→ SUPPLIED RECORDS:
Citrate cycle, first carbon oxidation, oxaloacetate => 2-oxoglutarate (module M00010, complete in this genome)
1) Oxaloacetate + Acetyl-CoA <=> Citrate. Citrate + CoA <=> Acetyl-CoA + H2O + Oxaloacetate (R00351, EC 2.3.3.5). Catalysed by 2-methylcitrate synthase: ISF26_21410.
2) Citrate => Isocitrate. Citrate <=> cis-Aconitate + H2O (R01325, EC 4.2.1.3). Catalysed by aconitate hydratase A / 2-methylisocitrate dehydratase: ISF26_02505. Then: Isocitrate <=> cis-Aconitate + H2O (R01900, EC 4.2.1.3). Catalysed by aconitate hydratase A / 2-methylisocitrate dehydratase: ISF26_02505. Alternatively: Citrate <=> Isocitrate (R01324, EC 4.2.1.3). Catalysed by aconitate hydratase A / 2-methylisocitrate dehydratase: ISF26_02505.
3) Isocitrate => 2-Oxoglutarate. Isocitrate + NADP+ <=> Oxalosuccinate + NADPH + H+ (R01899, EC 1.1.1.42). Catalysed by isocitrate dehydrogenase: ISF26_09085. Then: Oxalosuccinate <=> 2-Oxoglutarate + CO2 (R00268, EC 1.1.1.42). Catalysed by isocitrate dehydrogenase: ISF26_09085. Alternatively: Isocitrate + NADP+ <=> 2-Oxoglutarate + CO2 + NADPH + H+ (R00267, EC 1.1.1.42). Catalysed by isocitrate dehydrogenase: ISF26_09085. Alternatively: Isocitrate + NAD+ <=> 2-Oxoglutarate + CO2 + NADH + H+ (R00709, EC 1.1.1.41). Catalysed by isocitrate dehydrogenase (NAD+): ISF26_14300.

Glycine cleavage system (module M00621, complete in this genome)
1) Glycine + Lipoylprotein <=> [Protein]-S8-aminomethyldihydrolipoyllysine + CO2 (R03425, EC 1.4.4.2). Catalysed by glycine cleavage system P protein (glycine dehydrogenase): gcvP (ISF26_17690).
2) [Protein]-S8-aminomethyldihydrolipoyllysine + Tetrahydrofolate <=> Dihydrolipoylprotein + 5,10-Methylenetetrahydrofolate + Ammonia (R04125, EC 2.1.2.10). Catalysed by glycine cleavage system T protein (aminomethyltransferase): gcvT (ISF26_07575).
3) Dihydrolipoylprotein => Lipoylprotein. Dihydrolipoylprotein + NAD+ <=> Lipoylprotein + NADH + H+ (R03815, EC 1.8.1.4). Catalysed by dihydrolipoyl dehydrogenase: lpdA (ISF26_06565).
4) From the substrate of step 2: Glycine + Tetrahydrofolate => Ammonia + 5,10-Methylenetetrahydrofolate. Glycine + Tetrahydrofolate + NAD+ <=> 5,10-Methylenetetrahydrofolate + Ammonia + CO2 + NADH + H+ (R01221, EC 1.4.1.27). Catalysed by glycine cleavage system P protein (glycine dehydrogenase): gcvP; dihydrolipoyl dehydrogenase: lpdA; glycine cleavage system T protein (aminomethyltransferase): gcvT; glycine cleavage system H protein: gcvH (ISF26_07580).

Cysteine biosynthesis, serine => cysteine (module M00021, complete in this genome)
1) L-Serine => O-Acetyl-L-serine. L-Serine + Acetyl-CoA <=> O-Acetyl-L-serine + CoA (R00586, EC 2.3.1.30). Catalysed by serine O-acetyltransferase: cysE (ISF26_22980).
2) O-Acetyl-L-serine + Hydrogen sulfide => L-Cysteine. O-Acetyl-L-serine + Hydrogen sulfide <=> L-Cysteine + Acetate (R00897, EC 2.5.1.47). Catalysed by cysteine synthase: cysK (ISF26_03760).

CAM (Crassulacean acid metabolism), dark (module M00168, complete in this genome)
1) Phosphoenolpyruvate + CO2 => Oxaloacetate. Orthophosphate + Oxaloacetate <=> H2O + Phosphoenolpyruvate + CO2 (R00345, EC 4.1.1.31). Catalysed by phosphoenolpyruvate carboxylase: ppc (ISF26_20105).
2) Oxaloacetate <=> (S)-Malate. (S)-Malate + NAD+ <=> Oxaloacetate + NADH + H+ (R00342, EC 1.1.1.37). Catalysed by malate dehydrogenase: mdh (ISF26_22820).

---

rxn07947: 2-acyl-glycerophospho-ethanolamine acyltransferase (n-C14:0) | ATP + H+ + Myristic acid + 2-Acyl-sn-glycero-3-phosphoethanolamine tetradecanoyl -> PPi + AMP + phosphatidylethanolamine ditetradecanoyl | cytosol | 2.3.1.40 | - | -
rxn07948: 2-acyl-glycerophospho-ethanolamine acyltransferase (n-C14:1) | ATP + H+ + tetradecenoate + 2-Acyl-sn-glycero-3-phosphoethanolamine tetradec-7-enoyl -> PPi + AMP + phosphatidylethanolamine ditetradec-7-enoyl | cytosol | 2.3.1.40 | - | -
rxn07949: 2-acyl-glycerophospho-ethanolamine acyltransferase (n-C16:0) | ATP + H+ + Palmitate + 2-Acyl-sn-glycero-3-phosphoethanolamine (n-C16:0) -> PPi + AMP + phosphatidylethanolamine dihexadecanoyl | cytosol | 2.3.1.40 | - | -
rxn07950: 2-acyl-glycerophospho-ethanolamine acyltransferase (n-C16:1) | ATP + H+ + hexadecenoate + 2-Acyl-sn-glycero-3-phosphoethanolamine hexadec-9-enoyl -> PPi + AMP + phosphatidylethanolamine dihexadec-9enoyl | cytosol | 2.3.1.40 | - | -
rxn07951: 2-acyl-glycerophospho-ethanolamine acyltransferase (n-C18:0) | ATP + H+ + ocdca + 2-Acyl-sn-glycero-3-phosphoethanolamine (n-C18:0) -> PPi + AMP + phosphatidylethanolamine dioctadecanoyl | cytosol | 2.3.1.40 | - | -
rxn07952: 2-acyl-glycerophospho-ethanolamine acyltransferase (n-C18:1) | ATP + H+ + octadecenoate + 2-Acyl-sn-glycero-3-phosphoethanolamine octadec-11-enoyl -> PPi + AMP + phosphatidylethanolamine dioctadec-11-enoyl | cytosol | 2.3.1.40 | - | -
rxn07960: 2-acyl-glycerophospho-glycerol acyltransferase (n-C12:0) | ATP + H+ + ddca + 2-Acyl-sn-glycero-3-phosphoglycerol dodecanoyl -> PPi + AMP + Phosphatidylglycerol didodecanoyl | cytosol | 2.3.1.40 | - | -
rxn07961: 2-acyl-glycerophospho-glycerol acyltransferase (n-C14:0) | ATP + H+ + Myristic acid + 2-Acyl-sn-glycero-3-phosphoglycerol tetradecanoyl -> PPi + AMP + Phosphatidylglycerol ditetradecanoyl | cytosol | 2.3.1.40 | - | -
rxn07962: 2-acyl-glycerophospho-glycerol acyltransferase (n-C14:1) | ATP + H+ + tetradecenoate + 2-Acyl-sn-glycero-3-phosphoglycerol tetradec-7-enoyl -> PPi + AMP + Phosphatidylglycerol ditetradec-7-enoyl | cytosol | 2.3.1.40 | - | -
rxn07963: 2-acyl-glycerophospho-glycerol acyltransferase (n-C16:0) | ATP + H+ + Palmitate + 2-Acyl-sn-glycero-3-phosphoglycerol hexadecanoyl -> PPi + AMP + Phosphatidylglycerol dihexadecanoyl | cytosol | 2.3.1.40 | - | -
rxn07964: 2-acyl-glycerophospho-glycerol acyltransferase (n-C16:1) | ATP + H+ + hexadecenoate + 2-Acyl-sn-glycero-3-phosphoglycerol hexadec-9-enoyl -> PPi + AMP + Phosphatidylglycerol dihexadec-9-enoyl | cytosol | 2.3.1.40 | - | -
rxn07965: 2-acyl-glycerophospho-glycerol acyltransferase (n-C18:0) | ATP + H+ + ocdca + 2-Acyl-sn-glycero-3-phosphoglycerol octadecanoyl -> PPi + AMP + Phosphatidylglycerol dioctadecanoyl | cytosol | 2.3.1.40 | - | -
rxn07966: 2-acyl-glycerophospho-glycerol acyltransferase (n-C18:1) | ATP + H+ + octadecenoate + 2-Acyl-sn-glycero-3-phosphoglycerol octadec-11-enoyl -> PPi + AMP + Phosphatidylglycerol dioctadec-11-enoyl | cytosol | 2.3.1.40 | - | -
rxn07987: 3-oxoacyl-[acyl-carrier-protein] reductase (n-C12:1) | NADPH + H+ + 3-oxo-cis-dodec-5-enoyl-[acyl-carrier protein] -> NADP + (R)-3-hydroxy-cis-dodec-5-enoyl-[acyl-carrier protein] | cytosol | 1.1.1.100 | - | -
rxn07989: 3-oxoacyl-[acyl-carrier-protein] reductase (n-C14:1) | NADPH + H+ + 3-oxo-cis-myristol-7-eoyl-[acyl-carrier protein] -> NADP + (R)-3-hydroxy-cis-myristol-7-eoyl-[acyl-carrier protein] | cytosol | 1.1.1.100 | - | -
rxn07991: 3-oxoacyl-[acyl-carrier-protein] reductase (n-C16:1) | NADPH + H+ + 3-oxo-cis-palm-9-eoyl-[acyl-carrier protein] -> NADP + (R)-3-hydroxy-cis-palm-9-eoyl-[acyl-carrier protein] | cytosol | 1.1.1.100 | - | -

→ TASK DETAILS:
When a line in the data contains the string "genome", copy that line.

→ SOLUTION FOR THIS TASK:
Citrate cycle, first carbon oxidation, oxaloacetate => 2-oxoglutarate (module M00010, complete in this genome)
Glycine cleavage system (module M00621, complete in this genome)
Cysteine biosynthesis, serine => cysteine (module M00021, complete in this genome)
CAM (Crassulacean acid metabolism), dark (module M00168, complete in this genome)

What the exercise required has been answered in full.